◆ Activity: Extract the line that contains "Identifier: 1.1.4.3.5" and every line after it to the end of the records below, exactly as written and nothing else.

◆ Records to use:
Transport, Outer Membrane in Kribbella flavida DSM 17836
Subsystem of EMBL GEMs Kribbella flavida DSM 17836, a genome-scale metabolic model of Kribbella flavida DSM 17836. It holds 15 reactions and 2 genes.
The model file names no subsystems; reactions are grouped by the subsystem or pathway that their identifiers have in BiGG, VMH, KEGG or MetaCyc.

- 2-Dehydro-D-gluconate [extracellular space] <=> 2-Dehydro-D-gluconate [periplasm]. Ketogluconate transport via diffusion  extracellular to periplasm, no gene assigned.
- 3-Methylbutanoic acid [extracellular space] <=> 3-Methylbutanoic acid [periplasm]. 3-methylbutanoic acid transport via diffusion (extracellular to periplasm), encoded by WP_012922518.1.
- 4-Hydroxybenzaldehyde [extracellular space] <=> 4-Hydroxybenzaldehyde [periplasm]. 4-hydroxybenzaldehyde transport via diffusion (extracellular to periplasm), encoded by WP_012922518.1.
- 4-Hydroxybenzoate [extracellular space] <=> 4-Hydroxybenzoate [periplasm]. 4-Hydroxybenzoate transport (extracellular), encoded by WP_012922518.1.
- Arsenate [extracellular space] <=> Arsenate [periplasm]. Arsenate transporter (extracellular to periplasm), encoded by WP_012922518.1.
- Benzyl alcohol [periplasm] <=> Benzyl alcohol [extracellular space]. Benzyl alcohol transport via diffusion (extraorganism to periplasm), encoded by WP_012922518.1.
- Benzoate [extracellular space] <=> Benzoate [periplasm]. Benzoate transport via diffusion (extracellular to periplasm), encoded by WP_012922518.1.
- Deoxyadenosine [extracellular space] <=> Deoxyadenosine [periplasm]. Deoxyadenosine transport via diffusion (extracellular to periplasm), no gene assigned.
- Deoxycytidine [extracellular space] <=> Deoxycytidine [periplasm]. Deoxycytidine transport via diffusion (extracellular to periplasm), no gene assigned.
- Guanine [extracellular space] <=> Guanine [periplasm]. Guanine transport via diffusion (extracellular to periplasm), encoded by WP_012922518.1.
- 4-Hydroxyphenylacetate [extracellular space] <=> 4-Hydroxyphenylacetate [periplasm]. 4-hydroxyphenylacetate transport via diffusion (extracellular to periplasm), encoded by WP_012919645.1.
- Inosine [extracellular space] <=> Inosine [periplasm]. Inosine transport via diffusion (extracellular to periplasm), no gene assigned.
- L-Cysteate [extracellular space] <=> L-Cysteate [periplasm]. L-cysteate transport via ABC system  (extracellular to periplasm), encoded by WP_012922518.1.
- Oxalate [extracellular space] <=> Oxalate [periplasm]. Oxalate:Formate antiporter (extracellular to periplasm), encoded by WP_012922518.1.
- Toluene [extracellular space] <=> Toluene [periplasm]. Toluene  outer membrane porin transport, encoded by WP_012922518.1.

Genes: WP_012922518.1, WP_012919645.1
Organism: Zea mays
Source: MapMan bin assignment (PLAZA 5.0)

Genes assigned to this bin (1):
- LOC100279224 (Tetratricopeptide repeat (TPR)-like superfamily protein)

MapMan bin: Photosynthesis > photophosphorylation > photosystem I > assembly and maintenance > assembly factor (PYG7)
Identifier: 1.1.4.3.5
Parent terms: is a Photosynthesis > photophosphorylation > photosystem I > assembly and maintenance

◆ Your solution:
Identifier: 1.1.4.3.5
Parent terms: is a Photosynthesis > photophosphorylation > photosystem I > assembly and maintenance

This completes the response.